Records excerpted from a collection -
---*---

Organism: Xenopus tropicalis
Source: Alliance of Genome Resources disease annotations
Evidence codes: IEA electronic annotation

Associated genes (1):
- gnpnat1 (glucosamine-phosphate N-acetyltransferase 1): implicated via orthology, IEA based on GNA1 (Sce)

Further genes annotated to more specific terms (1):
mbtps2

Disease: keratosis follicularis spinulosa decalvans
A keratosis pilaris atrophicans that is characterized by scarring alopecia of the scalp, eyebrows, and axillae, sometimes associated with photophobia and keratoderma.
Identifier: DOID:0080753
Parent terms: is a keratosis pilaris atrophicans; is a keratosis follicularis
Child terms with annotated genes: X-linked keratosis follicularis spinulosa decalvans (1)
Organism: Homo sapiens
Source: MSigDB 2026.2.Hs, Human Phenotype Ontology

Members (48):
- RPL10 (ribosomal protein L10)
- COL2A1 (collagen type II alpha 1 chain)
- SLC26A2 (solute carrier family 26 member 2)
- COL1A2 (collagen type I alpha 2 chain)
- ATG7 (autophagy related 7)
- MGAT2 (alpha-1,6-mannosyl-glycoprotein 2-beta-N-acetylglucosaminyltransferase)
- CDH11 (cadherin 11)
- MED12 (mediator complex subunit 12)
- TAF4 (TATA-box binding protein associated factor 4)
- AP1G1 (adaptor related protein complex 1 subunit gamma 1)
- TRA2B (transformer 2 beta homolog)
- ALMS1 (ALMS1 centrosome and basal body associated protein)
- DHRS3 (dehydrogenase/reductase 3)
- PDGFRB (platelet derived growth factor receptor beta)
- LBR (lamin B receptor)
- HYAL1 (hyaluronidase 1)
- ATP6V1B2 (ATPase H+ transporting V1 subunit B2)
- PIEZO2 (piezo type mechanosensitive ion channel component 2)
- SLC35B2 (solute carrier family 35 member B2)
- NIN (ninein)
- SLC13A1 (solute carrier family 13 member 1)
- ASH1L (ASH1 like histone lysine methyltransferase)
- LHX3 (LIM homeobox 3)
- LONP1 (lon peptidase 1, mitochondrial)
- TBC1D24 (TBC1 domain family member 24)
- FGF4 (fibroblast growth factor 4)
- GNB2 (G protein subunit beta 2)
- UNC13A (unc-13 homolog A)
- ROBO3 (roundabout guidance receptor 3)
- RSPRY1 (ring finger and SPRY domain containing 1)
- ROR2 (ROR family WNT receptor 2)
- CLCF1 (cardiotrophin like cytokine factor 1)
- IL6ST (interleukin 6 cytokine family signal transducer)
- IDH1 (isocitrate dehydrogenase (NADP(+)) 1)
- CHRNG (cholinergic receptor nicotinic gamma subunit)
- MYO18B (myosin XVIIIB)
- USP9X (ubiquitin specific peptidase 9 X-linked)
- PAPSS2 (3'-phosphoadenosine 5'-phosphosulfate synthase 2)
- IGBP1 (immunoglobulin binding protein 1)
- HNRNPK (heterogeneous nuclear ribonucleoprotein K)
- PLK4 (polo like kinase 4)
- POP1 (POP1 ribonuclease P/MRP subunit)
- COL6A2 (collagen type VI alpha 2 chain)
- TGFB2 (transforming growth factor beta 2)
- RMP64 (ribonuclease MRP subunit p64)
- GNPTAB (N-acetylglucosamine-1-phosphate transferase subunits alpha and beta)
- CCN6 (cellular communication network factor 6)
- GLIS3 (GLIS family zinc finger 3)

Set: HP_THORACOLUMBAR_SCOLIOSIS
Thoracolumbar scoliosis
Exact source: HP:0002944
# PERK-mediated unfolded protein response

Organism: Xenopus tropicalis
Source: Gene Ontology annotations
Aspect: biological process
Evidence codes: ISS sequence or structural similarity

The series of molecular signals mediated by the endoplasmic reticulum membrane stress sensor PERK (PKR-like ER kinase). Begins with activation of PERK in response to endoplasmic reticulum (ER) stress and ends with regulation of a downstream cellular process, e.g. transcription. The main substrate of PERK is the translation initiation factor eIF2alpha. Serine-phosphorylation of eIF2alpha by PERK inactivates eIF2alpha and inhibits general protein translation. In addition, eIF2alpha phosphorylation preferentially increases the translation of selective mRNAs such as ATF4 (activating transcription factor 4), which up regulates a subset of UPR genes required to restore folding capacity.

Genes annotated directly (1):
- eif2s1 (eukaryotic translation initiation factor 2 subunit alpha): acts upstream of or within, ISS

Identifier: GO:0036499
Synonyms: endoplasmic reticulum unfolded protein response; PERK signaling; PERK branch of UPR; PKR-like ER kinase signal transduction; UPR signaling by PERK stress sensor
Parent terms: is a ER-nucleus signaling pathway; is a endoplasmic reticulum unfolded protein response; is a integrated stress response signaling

---*---

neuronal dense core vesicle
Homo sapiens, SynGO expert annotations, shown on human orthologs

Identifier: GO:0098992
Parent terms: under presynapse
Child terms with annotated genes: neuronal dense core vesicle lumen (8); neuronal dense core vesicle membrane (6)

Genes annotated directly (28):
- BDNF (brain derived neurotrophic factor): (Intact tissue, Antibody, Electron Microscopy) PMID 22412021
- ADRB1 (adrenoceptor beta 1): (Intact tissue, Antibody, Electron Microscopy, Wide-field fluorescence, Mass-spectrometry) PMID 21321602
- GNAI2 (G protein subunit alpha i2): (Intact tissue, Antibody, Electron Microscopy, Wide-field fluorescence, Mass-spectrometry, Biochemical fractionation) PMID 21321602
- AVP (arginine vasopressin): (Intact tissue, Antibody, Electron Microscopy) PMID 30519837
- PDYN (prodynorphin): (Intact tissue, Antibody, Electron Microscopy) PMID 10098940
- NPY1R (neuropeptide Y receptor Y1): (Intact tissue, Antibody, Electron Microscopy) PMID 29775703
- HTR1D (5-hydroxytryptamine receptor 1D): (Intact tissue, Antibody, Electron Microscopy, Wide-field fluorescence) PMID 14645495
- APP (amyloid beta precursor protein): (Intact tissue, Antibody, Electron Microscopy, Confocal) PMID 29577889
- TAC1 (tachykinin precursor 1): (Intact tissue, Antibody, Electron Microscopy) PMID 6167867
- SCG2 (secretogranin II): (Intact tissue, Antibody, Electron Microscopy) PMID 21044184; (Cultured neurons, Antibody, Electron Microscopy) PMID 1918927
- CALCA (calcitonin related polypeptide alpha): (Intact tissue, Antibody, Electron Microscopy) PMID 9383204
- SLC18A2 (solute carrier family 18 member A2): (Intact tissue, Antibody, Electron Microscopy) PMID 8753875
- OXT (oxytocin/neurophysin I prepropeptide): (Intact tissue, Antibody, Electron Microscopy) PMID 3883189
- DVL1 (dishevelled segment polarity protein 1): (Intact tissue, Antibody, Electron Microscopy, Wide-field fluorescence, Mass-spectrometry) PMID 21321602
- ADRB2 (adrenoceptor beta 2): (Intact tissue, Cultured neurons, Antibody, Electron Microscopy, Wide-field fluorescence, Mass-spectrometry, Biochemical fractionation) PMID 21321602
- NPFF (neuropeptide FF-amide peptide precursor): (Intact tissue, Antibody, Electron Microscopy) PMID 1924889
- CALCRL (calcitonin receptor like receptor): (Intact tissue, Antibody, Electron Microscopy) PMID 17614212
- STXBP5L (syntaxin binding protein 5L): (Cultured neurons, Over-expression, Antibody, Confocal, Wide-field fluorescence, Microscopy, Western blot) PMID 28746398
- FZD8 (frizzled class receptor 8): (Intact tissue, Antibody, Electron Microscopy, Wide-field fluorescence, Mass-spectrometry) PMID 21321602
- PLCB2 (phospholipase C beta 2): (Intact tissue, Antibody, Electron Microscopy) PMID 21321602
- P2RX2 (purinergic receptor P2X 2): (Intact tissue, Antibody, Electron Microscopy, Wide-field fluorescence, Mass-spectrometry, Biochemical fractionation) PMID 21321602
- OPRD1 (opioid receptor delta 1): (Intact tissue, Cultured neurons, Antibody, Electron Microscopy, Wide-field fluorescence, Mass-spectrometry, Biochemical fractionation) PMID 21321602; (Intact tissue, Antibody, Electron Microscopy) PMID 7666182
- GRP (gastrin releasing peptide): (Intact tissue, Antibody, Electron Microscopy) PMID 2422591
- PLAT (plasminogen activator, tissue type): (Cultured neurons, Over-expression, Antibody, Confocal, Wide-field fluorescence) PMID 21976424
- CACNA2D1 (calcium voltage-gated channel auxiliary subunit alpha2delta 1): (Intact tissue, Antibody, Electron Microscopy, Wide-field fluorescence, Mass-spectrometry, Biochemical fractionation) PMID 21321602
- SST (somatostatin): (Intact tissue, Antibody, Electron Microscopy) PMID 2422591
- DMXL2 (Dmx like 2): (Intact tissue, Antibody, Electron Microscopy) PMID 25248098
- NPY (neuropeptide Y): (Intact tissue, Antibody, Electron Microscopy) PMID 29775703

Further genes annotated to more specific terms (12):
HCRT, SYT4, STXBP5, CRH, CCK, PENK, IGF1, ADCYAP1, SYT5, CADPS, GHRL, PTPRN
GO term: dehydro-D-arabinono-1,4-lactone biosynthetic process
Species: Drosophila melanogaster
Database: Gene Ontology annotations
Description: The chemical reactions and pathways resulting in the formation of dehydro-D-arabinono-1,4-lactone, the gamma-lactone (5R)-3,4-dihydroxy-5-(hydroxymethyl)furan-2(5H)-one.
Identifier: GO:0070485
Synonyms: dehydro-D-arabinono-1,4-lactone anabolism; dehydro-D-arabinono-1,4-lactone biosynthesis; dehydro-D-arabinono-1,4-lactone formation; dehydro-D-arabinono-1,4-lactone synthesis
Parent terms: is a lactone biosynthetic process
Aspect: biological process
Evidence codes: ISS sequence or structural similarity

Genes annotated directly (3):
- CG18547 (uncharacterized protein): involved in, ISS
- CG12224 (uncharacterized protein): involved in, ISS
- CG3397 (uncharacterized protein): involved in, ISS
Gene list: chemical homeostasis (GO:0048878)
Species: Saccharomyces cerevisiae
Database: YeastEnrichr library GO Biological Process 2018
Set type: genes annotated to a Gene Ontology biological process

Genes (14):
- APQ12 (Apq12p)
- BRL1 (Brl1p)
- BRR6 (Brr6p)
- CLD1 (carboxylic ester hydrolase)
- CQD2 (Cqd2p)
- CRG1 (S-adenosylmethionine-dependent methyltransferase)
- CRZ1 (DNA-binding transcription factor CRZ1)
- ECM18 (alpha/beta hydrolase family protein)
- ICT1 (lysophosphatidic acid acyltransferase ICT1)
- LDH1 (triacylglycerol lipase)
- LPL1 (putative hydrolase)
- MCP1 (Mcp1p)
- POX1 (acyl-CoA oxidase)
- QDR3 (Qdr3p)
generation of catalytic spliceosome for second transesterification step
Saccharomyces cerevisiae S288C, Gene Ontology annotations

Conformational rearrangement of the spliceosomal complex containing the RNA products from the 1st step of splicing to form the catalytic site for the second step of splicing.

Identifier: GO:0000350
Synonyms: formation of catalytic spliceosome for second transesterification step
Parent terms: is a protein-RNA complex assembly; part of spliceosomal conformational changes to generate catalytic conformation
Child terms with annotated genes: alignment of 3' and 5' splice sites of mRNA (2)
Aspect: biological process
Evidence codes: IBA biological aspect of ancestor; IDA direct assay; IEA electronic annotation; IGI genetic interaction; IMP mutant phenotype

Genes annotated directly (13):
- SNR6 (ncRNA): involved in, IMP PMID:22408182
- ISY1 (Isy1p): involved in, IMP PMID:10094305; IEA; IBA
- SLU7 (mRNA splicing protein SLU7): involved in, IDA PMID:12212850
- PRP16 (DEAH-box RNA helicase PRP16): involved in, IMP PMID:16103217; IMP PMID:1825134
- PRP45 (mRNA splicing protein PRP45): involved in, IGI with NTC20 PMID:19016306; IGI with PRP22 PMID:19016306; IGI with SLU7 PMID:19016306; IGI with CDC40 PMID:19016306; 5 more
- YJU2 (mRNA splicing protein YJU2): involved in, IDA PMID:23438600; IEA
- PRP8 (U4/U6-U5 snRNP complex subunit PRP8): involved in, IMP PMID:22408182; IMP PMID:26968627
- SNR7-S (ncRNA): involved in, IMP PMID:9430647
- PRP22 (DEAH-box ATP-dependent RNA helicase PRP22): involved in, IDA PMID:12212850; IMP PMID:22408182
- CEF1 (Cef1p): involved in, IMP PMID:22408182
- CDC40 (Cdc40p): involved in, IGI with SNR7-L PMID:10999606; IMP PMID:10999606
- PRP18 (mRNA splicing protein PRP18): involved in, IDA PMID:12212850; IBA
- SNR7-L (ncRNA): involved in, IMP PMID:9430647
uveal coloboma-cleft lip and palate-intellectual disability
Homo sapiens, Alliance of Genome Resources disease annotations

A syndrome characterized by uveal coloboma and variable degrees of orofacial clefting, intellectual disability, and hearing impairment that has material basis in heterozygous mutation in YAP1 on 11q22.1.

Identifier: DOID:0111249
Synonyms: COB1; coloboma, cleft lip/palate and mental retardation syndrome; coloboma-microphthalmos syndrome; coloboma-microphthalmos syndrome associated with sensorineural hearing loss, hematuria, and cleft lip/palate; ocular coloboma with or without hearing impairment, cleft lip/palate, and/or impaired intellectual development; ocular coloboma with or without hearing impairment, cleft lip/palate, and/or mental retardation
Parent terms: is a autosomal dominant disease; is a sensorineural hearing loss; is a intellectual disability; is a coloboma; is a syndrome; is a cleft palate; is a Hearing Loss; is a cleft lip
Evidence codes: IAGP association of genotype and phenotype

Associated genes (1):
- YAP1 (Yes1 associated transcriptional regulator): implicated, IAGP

---*---

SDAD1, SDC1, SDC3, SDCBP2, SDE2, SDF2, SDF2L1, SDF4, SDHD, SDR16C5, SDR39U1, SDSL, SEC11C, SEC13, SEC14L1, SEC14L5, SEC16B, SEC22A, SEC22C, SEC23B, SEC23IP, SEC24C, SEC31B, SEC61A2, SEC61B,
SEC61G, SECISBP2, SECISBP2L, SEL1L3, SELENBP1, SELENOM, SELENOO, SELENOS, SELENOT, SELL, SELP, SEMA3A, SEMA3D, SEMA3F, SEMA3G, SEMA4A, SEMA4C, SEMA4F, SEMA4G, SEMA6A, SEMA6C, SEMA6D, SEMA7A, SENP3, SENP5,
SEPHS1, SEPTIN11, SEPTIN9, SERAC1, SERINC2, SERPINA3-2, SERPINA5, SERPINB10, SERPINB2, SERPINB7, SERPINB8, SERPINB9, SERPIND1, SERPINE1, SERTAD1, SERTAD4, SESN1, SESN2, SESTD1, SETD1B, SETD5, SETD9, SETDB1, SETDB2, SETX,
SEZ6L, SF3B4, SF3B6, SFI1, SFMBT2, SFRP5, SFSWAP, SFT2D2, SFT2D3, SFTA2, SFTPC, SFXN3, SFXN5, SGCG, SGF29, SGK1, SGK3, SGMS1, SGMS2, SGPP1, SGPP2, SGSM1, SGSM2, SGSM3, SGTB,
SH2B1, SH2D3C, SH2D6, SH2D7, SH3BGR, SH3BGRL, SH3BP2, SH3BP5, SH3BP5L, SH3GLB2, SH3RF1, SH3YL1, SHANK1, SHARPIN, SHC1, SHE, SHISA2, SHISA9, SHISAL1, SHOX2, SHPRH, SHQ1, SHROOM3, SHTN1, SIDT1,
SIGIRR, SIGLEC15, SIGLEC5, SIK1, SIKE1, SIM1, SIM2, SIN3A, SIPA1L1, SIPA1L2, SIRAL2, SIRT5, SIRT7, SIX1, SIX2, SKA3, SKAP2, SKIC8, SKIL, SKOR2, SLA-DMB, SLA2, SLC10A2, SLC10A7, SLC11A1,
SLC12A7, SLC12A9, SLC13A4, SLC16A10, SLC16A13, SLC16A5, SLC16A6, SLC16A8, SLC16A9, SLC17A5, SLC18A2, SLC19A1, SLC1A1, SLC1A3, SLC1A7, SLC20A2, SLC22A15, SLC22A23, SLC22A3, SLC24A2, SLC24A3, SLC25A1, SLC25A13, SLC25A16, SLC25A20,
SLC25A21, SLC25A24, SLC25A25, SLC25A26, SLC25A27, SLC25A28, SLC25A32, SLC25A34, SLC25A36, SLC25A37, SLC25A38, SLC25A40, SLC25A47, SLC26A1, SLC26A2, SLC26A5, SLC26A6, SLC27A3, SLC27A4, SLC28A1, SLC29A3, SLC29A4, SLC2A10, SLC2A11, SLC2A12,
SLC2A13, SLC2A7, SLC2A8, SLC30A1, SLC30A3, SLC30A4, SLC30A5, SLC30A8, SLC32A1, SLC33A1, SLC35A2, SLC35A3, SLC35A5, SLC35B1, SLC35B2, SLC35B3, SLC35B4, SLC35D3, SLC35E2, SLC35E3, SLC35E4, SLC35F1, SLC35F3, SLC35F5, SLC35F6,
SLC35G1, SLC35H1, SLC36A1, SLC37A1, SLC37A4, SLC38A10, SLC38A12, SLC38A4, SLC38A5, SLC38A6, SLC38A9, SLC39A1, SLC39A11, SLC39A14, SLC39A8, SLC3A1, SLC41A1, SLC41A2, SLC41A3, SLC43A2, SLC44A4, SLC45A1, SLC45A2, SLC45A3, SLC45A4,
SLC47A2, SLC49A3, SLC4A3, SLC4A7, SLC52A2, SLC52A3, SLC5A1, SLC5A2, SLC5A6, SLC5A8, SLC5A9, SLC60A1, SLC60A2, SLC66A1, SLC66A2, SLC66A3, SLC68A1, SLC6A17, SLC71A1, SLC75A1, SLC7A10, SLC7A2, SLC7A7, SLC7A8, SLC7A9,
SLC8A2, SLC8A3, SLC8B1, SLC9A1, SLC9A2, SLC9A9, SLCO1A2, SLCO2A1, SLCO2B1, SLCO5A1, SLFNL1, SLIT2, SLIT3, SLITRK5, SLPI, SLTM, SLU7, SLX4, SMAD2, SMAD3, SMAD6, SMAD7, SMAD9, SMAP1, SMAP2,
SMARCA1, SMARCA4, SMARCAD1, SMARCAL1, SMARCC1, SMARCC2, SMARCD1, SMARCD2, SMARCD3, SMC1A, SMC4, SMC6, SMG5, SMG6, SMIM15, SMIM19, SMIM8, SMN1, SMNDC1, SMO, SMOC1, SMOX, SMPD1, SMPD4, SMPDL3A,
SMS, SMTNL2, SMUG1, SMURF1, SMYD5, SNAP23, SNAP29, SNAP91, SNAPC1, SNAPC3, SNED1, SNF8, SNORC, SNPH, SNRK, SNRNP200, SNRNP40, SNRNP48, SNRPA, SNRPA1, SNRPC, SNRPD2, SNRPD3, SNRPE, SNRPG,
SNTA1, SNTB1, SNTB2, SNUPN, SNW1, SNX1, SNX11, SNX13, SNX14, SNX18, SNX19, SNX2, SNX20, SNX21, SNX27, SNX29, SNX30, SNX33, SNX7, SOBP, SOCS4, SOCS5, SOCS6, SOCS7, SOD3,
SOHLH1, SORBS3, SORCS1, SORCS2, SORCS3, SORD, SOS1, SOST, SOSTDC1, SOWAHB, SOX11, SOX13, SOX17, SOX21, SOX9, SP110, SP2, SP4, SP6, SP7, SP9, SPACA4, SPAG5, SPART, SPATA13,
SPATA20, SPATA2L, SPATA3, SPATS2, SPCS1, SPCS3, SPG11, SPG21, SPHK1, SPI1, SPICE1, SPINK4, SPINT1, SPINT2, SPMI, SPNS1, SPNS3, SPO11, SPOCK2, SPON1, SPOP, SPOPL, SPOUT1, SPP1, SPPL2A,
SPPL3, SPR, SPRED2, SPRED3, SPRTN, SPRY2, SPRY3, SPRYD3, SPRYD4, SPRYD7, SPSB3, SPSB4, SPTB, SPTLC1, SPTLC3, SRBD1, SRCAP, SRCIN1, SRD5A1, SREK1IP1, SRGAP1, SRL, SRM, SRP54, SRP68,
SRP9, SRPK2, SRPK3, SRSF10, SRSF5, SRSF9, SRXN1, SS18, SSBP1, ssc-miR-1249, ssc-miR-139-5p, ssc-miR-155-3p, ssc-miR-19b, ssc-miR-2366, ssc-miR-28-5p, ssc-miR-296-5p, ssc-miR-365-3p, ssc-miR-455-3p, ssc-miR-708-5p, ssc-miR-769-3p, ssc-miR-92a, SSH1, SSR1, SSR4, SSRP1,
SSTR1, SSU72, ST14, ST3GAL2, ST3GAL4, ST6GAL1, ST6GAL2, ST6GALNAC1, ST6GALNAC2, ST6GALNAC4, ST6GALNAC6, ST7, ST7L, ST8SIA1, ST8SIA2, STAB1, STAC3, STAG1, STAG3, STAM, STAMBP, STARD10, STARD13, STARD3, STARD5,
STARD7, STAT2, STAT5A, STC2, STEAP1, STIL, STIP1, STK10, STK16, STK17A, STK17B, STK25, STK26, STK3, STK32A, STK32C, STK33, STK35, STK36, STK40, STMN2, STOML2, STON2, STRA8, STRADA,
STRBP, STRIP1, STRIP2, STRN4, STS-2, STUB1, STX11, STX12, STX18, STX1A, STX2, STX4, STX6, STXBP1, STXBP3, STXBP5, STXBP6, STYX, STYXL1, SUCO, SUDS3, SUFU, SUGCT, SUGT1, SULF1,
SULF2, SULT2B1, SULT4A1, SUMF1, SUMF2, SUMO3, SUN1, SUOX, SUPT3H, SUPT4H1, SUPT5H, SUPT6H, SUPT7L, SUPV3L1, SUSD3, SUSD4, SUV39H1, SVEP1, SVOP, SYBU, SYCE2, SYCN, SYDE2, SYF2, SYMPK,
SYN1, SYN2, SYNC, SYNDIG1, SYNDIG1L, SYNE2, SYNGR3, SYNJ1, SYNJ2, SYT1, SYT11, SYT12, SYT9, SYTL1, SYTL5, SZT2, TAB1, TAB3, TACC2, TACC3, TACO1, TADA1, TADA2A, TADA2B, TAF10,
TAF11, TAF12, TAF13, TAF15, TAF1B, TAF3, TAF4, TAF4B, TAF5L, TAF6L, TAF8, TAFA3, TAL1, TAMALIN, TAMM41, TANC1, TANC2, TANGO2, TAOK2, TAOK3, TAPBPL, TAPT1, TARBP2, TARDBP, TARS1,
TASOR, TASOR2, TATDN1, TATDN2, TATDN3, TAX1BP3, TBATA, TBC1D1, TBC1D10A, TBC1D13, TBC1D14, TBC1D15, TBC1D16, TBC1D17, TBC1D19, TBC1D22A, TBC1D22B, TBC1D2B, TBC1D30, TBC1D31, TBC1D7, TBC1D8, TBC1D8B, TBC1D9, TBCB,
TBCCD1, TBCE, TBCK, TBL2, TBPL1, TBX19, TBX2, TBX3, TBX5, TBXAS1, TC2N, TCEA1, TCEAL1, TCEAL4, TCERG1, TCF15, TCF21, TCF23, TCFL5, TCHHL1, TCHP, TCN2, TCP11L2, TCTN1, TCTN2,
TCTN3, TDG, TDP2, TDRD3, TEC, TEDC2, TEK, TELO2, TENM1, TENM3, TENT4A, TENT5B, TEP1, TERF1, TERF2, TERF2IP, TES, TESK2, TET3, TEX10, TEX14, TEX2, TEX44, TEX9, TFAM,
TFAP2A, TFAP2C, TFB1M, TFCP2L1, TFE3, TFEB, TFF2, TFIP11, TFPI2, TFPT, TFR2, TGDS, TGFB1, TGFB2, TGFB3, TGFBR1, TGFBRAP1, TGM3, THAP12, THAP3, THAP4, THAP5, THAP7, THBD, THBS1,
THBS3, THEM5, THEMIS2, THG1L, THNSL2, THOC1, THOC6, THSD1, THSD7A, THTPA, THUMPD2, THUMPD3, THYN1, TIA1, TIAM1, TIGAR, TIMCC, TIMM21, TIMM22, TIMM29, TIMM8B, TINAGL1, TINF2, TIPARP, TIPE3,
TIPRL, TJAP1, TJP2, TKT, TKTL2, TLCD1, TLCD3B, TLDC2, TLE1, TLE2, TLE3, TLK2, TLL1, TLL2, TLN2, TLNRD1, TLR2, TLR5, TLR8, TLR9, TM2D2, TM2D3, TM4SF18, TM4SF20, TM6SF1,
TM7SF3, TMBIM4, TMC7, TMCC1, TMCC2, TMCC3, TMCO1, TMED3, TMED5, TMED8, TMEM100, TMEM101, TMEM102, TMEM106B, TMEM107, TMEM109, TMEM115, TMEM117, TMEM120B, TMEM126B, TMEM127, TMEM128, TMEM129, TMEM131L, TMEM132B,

---*---

Your goal -
Scan the lines above for "- COL1A2 (collagen type I alpha 2 chain)" and for "- ATP6V1B2 (ATPase". Repeat exactly the line holding each of them and every line in between.

Solution to the exercise -
- COL1A2 (collagen type I alpha 2 chain)
- ATG7 (autophagy related 7)
- MGAT2 (alpha-1,6-mannosyl-glycoprotein 2-beta-N-acetylglucosaminyltransferase)
- CDH11 (cadherin 11)
- MED12 (mediator complex subunit 12)
- TAF4 (TATA-box binding protein associated factor 4)
- AP1G1 (adaptor related protein complex 1 subunit gamma 1)
- TRA2B (transformer 2 beta homolog)
- ALMS1 (ALMS1 centrosome and basal body associated protein)
- DHRS3 (dehydrogenase/reductase 3)
- PDGFRB (platelet derived growth factor receptor beta)
- LBR (lamin B receptor)
- HYAL1 (hyaluronidase 1)
- ATP6V1B2 (ATPase H+ transporting V1 subunit B2)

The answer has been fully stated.